US imperialism smells blood in the water, and on Monday afternoon the Trump administration moved to ratchet up the pressure on the Maduro government by issuing an executive order barring any transactions involving debts owed to Venezuela, limiting its ability to raise cash. This follows restrictions put in place by Trump last year which banned US citizens and banks from purchasing Venezuelan government or PDVSA bonds.
US allies in the region and around the world reached new levels of hypocrisy by refusing to accept the legitimacy of the election results, echoing Falcón, who said, “We don’t recognize this electoral process as valid,” and that “for us, there was no election. There must be a new election in Venezuela.”
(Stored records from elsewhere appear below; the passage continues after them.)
De Novo Triacylglycerol Biosynthesis TG(18:3(6Z,9Z,12Z)/22:6(4Z,7Z,10Z,13Z,16Z,19Z)/18:3(9Z,12Z,15Z)) (PW139516)

Organism: Mus musculus
Category: Metabolic
Propagated by homology from PW025590

Description
A triglyceride (TG, triacylglycerol, TAG, or triacylglyceride) is an ester derived from glycerol and three fatty acids. Triglycerides are the main constituents of body fat in humans and other animals, as well as vegetable fat. They are also present in the blood to enable the bidirectional transference of adipose fat and blood glucose from the liver, and are a major component of human skin oils. (Wikipedia) De novo biosynthesis of triglycerides is also known as the phosphatidic acid pathway, and it is mainly associated with the liver and adipose tissue. All membrane-localized enzymes are coloured dark green in the image. First, dihydroxyacetone phosphate (or glycerone phosphate) from glycolysis is used by the cytosolic enzyme glycerol-3-phosphate dehydrogenase [NAD(+)] to synthesize sn-glycerol 3-phosphate. Second, the mitochondrial outer membrane enzyme glycerol-3-phosphate acyltransferase esterifies an acyl-group to the sn-1 position of sn-glycerol 3-phosphate to form 1-acyl-sn-glycerol 3-phosphate (lysophosphatidic acid or LPA). The next three steps are localized to the endoplasmic reticulum membrane. The enzyme 1-acyl-sn-glycerol-3-phosphate acyltransferase converts LPA into phosphatidic acid (1,2-diacyl-sn-glycerol 3-phosphate) by esterifying an acyl-group to the sn-2 position of the glycerol backbone. Next, magnesium-dependent phosphatidate phosphatase catalyzes the conversion of phosphatidic acid into diacylglycerol. Last, the enzyme diacylglycerol O-acyltransferase synthesizes triacylglycerol from diacylglycerol and a fatty acyl-CoA.

Proteins
Glycerol-3-phosphate dehydrogenase [NAD(+)], cytoplasmic (Gpd1, P13707); Glycerol-3-phosphate dehydrogenase [NAD(+)], cytoplasmic (Gpd1, Q5DTS5); Glycerol-3-phosphate acyltransferase; 1-acyl-sn-glycerol-3-phosphate acyltransferase

Genes in the diagram
Gpam, Agpat1, Lpin1, Dgat1

Metabolites
Coenzyme A; DG(18:3(6Z,9Z,12Z)/22:6(4Z,7Z,10Z,13Z,16Z,19Z)/0:0); Dihydroxyacetone phosphate; Docosahexaenoyl-CoA; Glycerol 3-phosphate; Hydrogen Ion; LysoPA(18:3(6Z,9Z,12Z)/0:0); NAD; NADH; PA(18:3(6Z,9Z,12Z)/22:6(4Z,7Z,10Z,13Z,16Z,19Z)); Phosphate; TG(18:3(6Z,9Z,12Z)/22:6(4Z,7Z,10Z,13Z,16Z,19Z)/18:3(9Z,12Z,15Z)); Water; α-Linolenoyl-CoA; γ-Linolenoyl-CoA

Reactions among these elements
1. Dihydroxyacetone phosphate + NADH => Glycerol 3-phosphate + NAD; catalyst: Glycerol-3-phosphate dehydrogenase [NAD(+)], cytoplasmic (Gpd1)
2. γ-Linolenoyl-CoA + Glycerol 3-phosphate => Coenzyme A + LysoPA(18:3(6Z,9Z,12Z)/0:0); catalyst: Glycerol-3-phosphate acyltransferase (Gpam)
3. LysoPA(18:3(6Z,9Z,12Z)/0:0) + Docosahexaenoyl-CoA => Coenzyme A + PA(18:3(6Z,9Z,12Z)/22:6(4Z,7Z,10Z,13Z,16Z,19Z)); catalyst: 1-Acyl-sn-glycerol-3-phosphate acyltransferase (Agpat2)
4. PA(18:3(6Z,9Z,12Z)/22:6(4Z,7Z,10Z,13Z,16Z,19Z)) + Water => DG(18:3(6Z,9Z,12Z)/22:6(4Z,7Z,10Z,13Z,16Z,19Z)/0:0) + Phosphate; catalyst: Phosphatidate phosphatase (Lpin1)
5. DG(18:3(6Z,9Z,12Z)/22:6(4Z,7Z,10Z,13Z,16Z,19Z)/0:0) + α-Linolenoyl-CoA => TG(18:3(6Z,9Z,12Z)/22:6(4Z,7Z,10Z,13Z,16Z,19Z)/18:3(9Z,12Z,15Z)) + Coenzyme A; catalyst: Diacylglycerol O-acyltransferase
One subsystem of Path2Models BMID000000142206, a genome-scale metabolic model of Bacillus thuringiensis HD-789: 14 reactions and 18 genes.
The model assigns no subsystems; reactions are grouped by the KEGG pathway of their KEGG reaction. Arrows are two-way because the pipeline did not curate directions.

- H(+) + UDP-N-acetylmuramoyl-L-alanyl-D-glutamyl-6-carboxy-L-lysyl-D-alanyl-D-alanine + ADP + phosphate <-> UDP-N-acetylmuramoyl-L-alanyl-D-gamma-glutamyl-meso-2,6-diaminoheptanedioate(4-) + ATP + D-alanyl-D-alanine in the intracellular. UDP-N-acetylmuramoyl-L-alanyl-D-glutamyl-meso-2,6-diaminoheptanedioate:D-alanyl-D-alanine ligase(ADP-forming) (EC 6.3.2.10, 6.3.2.15), encoded by BTF1_27170.
- H(+) + D-alanyl-D-alanine + ADP + phosphate <-> 2 D-alanine zwitterion + ATP in the intracellular. D-alanine:D-alanine ligase (ADP-forming) (EC 6.3.2.4), encoded by BTF1_10275 or BTF1_27165.
- H(+) + ADP + UDP-N-acetyl-alpha-D-muramoyl-L-alanyl-gamma-D-glutamyl-L-lysyl-D-alanyl-D-alanine + phosphate <-> ATP + D-alanyl-D-alanine + UDP-N-acetylmuramoyl-L-alanyl-D-gamma-glutamyl-L-lysine(3-) in the intracellular. UDP-N-acetylmuramoyl-L-alanyl-D-glutamyl-L-lysine:alanyl-D-alanine ligase (ADP-forming) (EC 6.3.2.10), encoded by BTF1_27170.
- H(+) + UDP-N-acetylmuramoyl-L-alanyl-D-gamma-glutamyl-meso-2,6-diaminoheptanedioate(4-) + ADP + phosphate <-> ATP + meso-2,6-diaminopimelic acid dizwitterion + UDP-N-acetylmuramoyl-L-alanyl-D-glutamate(4-) in the intracellular. UDP-N-acetylmuramoyl-L-alanyl-D-glutamate:(L)-meso-2,6-diaminoheptanedioate gamma-ligase (ADP-forming) (EC 6.3.2.13), encoded by BTF1_17870.
- H(+) + ADP + phosphate + UDP-N-acetylmuramoyl-L-alanyl-D-glutamate(4-) <-> UDP-N-acetylmuramoyl-L-alaninate(3-) + ATP + D-glutamate in the intracellular. UDP-N-acetylmuramoyl-L-alanine:D-glutamate ligase(ADP-forming) (EC 6.3.2.9), encoded by BTF1_17860.
- H(+) + UDP-N-acetylmuramoyl-L-alaninate(3-) + ADP + phosphate <-> ATP + L-alanine zwitterion + UDP-N-acetyl-alpha-D-muramate in the intracellular. UDP-N-acetylmuramate:L-alanine ligase (ADP-forming) (EC 6.3.2.8), encoded by BTF1_21995.
- H(+) + NADH(2-) + UDP-N-acetyl-3-O-(1-carboxylatovinyl)-alpha-D-glucosamine <-> UDP-N-acetyl-alpha-D-muramate + NAD(+) in the intracellular. UDP-N-acetylmuramate:NADP+ oxidoreductase (EC 1.1.1.158), encoded by BTF1_17845 or BTF1_23885.
- H(+) + UDP-N-acetyl-3-O-(1-carboxylatovinyl)-alpha-D-glucosamine + NADPH <-> NADP(+) + UDP-N-acetyl-alpha-D-muramate in the intracellular. UDP-N-acetylmuramate:NADP+ oxidoreductase (EC 1.1.1.158), encoded by BTF1_17845 or BTF1_23885.
- H2O + Undecaprenyl diphosphate <-> H(+) + ditrans,octacis-undecaprenyl phosphate + phosphate in the intracellular. undecaprenyl-diphosphate phosphohydrolase (EC 3.6.1.27), encoded by BTF1_01120 or BTF1_04620 or BTF1_11030 or BTF1_27465.
- undecaprenyldiphosphonato-N-acetylmuramoyl-L-alanyl-D-gamma-glutamyl-L-lysyl-D-alanyl-D-alanine + UMP(2-) <-> UDP-N-acetyl-alpha-D-muramoyl-L-alanyl-gamma-D-glutamyl-L-lysyl-D-alanyl-D-alanine + ditrans,octacis-undecaprenyl phosphate in the intracellular. UDPMurAc(oyl-L-Ala-D-gamma-Glu-L-Lys-D-Ala-D-Ala):undecaprenyl-phosphate phospho-N-acetylmuramoyl-pentapeptide-transferase (EC 2.7.8.13), encoded by BTF1_17865.
- UDP-N-acetylmuramoyl-L-alanyl-D-glutamyl-6-carboxy-L-lysyl-D-alanyl-D-alanine + ditrans,octacis-undecaprenyl phosphate <-> N-acetylmuramoyl-L-alanyl-D-glutamyl-meso-2,6-diaminopimelyl-D-alanyl-D-alanine-diphosphoundecaprenol + UMP(2-) in the intracellular. UDP-N-acetylmuramoyl-L-alanyl-gamma-D-glutamyl-meso-2,6-diaminopimeloyl-D-alanyl-D-alanine:undecaprenyl-phosphate phospho-N-acetylmuramoyl-pentapeptide-transferase (EC 2.7.8.13), encoded by BTF1_17865.
- H(+) + N-acetylmuramoyl-L-alanyl-D-glutamyl-meso-2,6-diaminopimelyl-D-alanyl-D-alanine-diphosphoundecaprenyl-N-acetylglucosamine + UDP <-> N-acetylmuramoyl-L-alanyl-D-glutamyl-meso-2,6-diaminopimelyl-D-alanyl-D-alanine-diphosphoundecaprenol + UDP-N-acetyl-alpha-D-glucosamine(2-) in the intracellular. UDP-N-acetyl-D-glucosamine:undecaprenyl-diphospho-N-acetylmuramoyl-L-alanyl-gamma-D-glutamyl-meso-2,6-diaminopimeloyl-D-alanyl-D-alanine 4-beta-N-acetylglucosaminlytransferase (EC 2.4.1.227), encoded by BTF1_16800 or BTF1_17850 or BTF1_19635.
- UDP-N-acetyl-alpha-D-glucosamine(2-) + phosphoenolpyruvate <-> UDP-N-acetyl-3-O-(1-carboxylatovinyl)-alpha-D-glucosamine + phosphate in the intracellular. Phosphoenolpyruvate:UDP-N-acetyl-D-glucosamine 1-carboxyvinyl-transferase (EC 2.5.1.7), encoded by BTF1_24815 or BTF1_25075.
- H(+) + undecaprenyldiphosphonato-N-acetyl-(N-acetylglucosaminyl)muramoyl-L-alanyl-gamma-D-glutamyl-L-lysyl-D-alanyl-D-alanine + UDP <-> undecaprenyldiphosphonato-N-acetylmuramoyl-L-alanyl-D-gamma-glutamyl-L-lysyl-D-alanyl-D-alanine + UDP-N-acetyl-alpha-D-glucosamine(2-) in the intracellular. UDP-N-acetyl-D-glucosamine:N-acetyl-alpha-D-muramyl(oyl-L-Ala-gamma-D-Glu-L-Lys-D-Ala-D-Ala)-diphosphoundecaprenol 4-beta-N-acetylglucosaminlytransferase (EC 2.4.1.227), encoded by BTF1_16800 or BTF1_17850 or BTF1_19635.

Subsystem: Peptidoglycan biosynthesis
Starch and sucrose metabolism in Cystobacter fuscus
Subsystem of Cystobacter fuscus strain DSM 52655 (danielriosgarza/state_of_the_art_gapfilling), a genome-scale metabolic model of Cystobacter fuscus. It holds 12 reactions and 23 genes.
The model file names no subsystems; reactions are grouped by the subsystem or pathway that their identifiers have in BiGG, VMH, KEGG or MetaCyc.

reaction | equation | compartment | EC | gene rule | PMID
ATP:alpha-D-glucose-1-phosphate adenylyltransferase | ATP + Glucose-1-phosphate <=> PPi + ADPglucose | cytosol | 2.7.7.27 | 43_._3_._peg_._10408 or 43_._3_._peg_._2366 | -
cellobiose glucohydrolase | H2O + CELB => 2 beta-D-Glucose | cytosol | 3.2.1.21 | 43_._3_._peg_._2532 or 43_._3_._peg_._2536 or 43_._3_._peg_._265 or 43_._3_._peg_._8029 or 43_._3_._peg_._5357 or 43_._3_._peg_._10156 | -
Trehalose-6-phosphate phosphohydrolase | H2O + Trehalose 6-phosphate => Phosphate + TRHL | cytosol | 3.1.3.12 | 43_._3_._peg_._8719 | -
Maltose alpha-D-glucosylmutase | Maltose <=> TRHL | cytosol | 5.4.99.16 | 43_._3_._peg_._9863 or 43_._3_._peg_._5557 or 43_._3_._peg_._10068 or 43_._3_._peg_._5556 or 43_._3_._peg_._2185 | -
alpha,alpha-Trehalose glucohydrolase | H2O + TRHL <=> 2 D-Glucose | cytosol | 3.2.1.28 | 43_._3_._peg_._10010 or 43_._3_._peg_._5523 | -
Amylomaltase (maltotetraose) | Maltose + Maltotetraose <=> D-Glucose + Maltopentaose | cytosol | 2.4.1.25, 2.4.1.8, 3.2.1.20 | 43_._3_._peg_._861 or 43_._3_._peg_._9473 | -
Amylomaltase (maltopentaose) | Maltose + Maltopentaose <=> D-Glucose + Maltohexaose | cytosol | 2.4.1.25, 2.4.1.8, 3.2.1.20 | 43_._3_._peg_._9473 or 43_._3_._peg_._861 | -
Amylomaltase (maltotriose) | Maltose + Amylotriose <=> D-Glucose + Maltotetraose | cytosol | 2.4.1.25, 2.4.1.8, 3.2.1.20 | 43_._3_._peg_._861 or 43_._3_._peg_._9473 | -
Maltodextrin glucosidase (maltotriose) | H2O + Amylotriose <=> D-Glucose + Maltose | cytosol | 2.4.1.8, 3.2.1.20 | 43_._3_._peg_._8900 | -
maltose glucohydrolase | H2O + Maltose => 2 D-Glucose | cytosol | 3.2.1.20 | 43_._3_._peg_._8900 or (43_._3_._peg_._6607 or 43_._3_._peg_._2348) | -
beta-D-Glucose 1-phosphate 1,6-phosphomutase | beta-D-Glucose 1-phosphate <=> beta-D-Glucose 6-phosphate | cytosol | 5.4.2.6 | 43_._3_._peg_._9305 or 43_._3_._peg_._10111 | -
cellobiose glucohydrolase | H2O + CELB => 2 D-Glucose | cytosol | 3.2.1.21, 3.2.1.74 | 43_._3_._peg_._5357 or 43_._3_._peg_._10156 or 43_._3_._peg_._2532 or 43_._3_._peg_._8029 or 43_._3_._peg_._265 or 43_._3_._peg_._2536 | -
# Cyanate Degradation (SMP0345540)

Organism: Parabacteroides sp. 20_3
Category: Metabolite Pathway / Metabolic
Propagated by homology from SMP0002111

## Description
The cyanate degradation pathway begins with the transportation of cyanate into the cytosol through a cynX transporter. Once inside the cytosol cyanate reacts with hydrogen carbonate and a hydrogen ion through a cyanase resulting in the release of carbon dioxide and carbamate. Carbamate reacts spontaneously with hydrogen resulting in the release of ammonium and carbon dioxide. Carbon dioxide reacts with water through carbonic anhydrase resulting in the release of hydrogen ion and hydrogen carbonate.
Taurine and hypotaurine metabolism in Escherichia fergusonii (strain ATCC 35469 / DSM 13698 / CDC 0568-73)
Subsystem of Path2Models BMID000000141361, a genome-scale metabolic model of Escherichia fergusonii (strain ATCC 35469 / DSM 13698 / CDC 0568-73). It holds 8 reactions and 19 genes.
The model assigns no subsystems; reactions are grouped by the KEGG pathway of their KEGG reaction. Arrows are two-way because the pipeline did not curate directions.

- CoA + acetyl phosphate(2-) ⇌ acetyl-CoA(4-) + phosphate in the intracellular. acetyl-CoA:phosphate acetyltransferase (EC 2.3.1.8), encoded by EFER_0871 or EFER_0721 or MetaCyc_GJJM_714_MONOMER or MetaCyc_GJJM_866_MONOMER. KEGG R00230.
- H(+) + L-cysteate(1-) ⇌ CO(2) + taurine in the intracellular. 3-Sulfo-L-alanine carboxy-lyase (taurine-forming) (EC 4.1.1.-, 4.1.1.15, 4.1.1.29), encoded by EFER_1575 or EFER_2817. KEGG R01682.
- CO(2) + ammonioacetaldehyde + succinate(2-) + HSO(3)(-) ⇌ 2-oxoglutarate + taurine + dioxygen in the intracellular. Taurine, 2-oxoglutarate:O2 oxidoreductase (sulfite-forming) (EC 1.14.11.17), encoded by EFER_2651 or MetaCyc_GJJM_2654_MONOMER. KEGG R05320.
- H2O + NAD(+) + L-glutamate ⇌ H(+) + NADH(2-) + NH4(+) + 2-oxoglutarate in the intracellular. L-glutamate:NAD+ oxidoreductase (deaminating) (EC 1.4.1.2, 1.4.1.3, 1.4.1.4), encoded by EFER_1304 or EFER_1072 or EFER_3189 or EFER_3190. KEGG R00243.
- H2O + L-alanine zwitterion + NAD(+) ⇌ H(+) + NADH(2-) + NH4(+) + pyruvate in the intracellular. L-Alanine:NAD+ oxidoreductase (deaminating) (EC 1.4.1.1), encoded by EFER_0879. KEGG R00396.
- taurine + (5-L-Glutamyl)-peptide ⇌ a peptide + 5-Glutamyl-taurine in the intracellular. (5-L-glutamyl)-peptide:taurine 5-glutamyltransferase (EC 2.3.2.2), encoded by EFER_3419. KEGG R01687.
- H(+) + 3-sulfino-L-alanine ⇌ CO(2) + hypotaurine zwitterion in the intracellular. 3-Sulfino-L-alanine carboxy-lyase (EC 4.1.1.15, 4.1.1.29), encoded by EFER_1575 or EFER_2817. KEGG R02466.
- acetyl phosphate(2-) + ADP ⇌ acetate + ATP in the intracellular. ATP:acetate phosphotransferase (EC 2.7.2.1, 2.7.2.15), encoded by EFER_0872 or EFER_2027 or MetaCyc_GJJM_867_MONOMER or MetaCyc_GJJM_1216_MONOMER or MetaCyc_GJJM_2021_MONOMER. KEGG R00315.
Gut microbiome atlas model msp_0045: Tryptophan metabolism
Organism: Ruminococcus bromii 2 (metagenomic species pangenome msp_0045)
5 reactions.
The model file names no subsystems; reactions are grouped by the subsystem or pathway that their identifiers have in BiGG, VMH, KEGG or MetaCyc.

- H2O + Formylanthranilate <-> Formate + H+ + Anthranilate in the cytosol. N-Formylanthranilate amidohydrolase (EC 3.5.1.9), no gene assigned.
- H2O + N-Formylkynurenine <-> Formate + H+ + L-Kynurenine in the cytosol. N-Formyl-L-kynurenine amidohydrolase (EC 3.5.1.9), no gene assigned.
- H2O + 5-Hydroxy-N-formylkynurenine <-> Formate + H+ + 5-Hydroxykynurenine in the cytosol. Aryl-formylamine amidohydrolase (EC 3.5.1.9), no gene assigned.
- 2 H2O + 3-Indoleacetonitrile <-> NH3 + Indoleacetate in the cytosol. 3-Indoleacetonitrile aminohydrolase (EC 3.5.5.1), no gene assigned.
- H2O + Indole-3-acetamide -> NH3 + Indoleacetate in the cytosol. Indole-3-acetamide amidohydrolase (EC 3.5.1.4), no gene assigned.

Both Vice President Mike Pence and Secretary of State Mike Pompeo, the former head of the CIA, an organization with decades of involvement in bloody coups and dictatorships throughout the region including the attempted 2002 coup of Chavez, stated that the election was a “sham.”
Despite the grave threats represented by the increasingly bellicose posture of the United States, exemplified in former US Secretary of State Rex Tillerson’s statement in February that the Monroe Doctrine “is as relevant today as it was the day it was written,” Maduro appealed to US imperialism as a guarantor of stability in his ability to manage working class discontent.
In his victory speech from the presidential palace, Maduro said, “If the empire or the right-wing governments of the region want, someday, to talk in peace and respect I'm always open to dialogue.” He added, “To the empire, I say: understand that Venezuela is the warranty of social and political stability in our country and the region. It's a sin to try and destabilize Venezuela.”
Workers and youth are clearly drawing conclusions about the inadequacy of chavísmo. The task now is to absorb the lessons of the betrayals of left nationalism in Latin America and to begin the building of sections of the International Committee of the Fourth International across Latin America.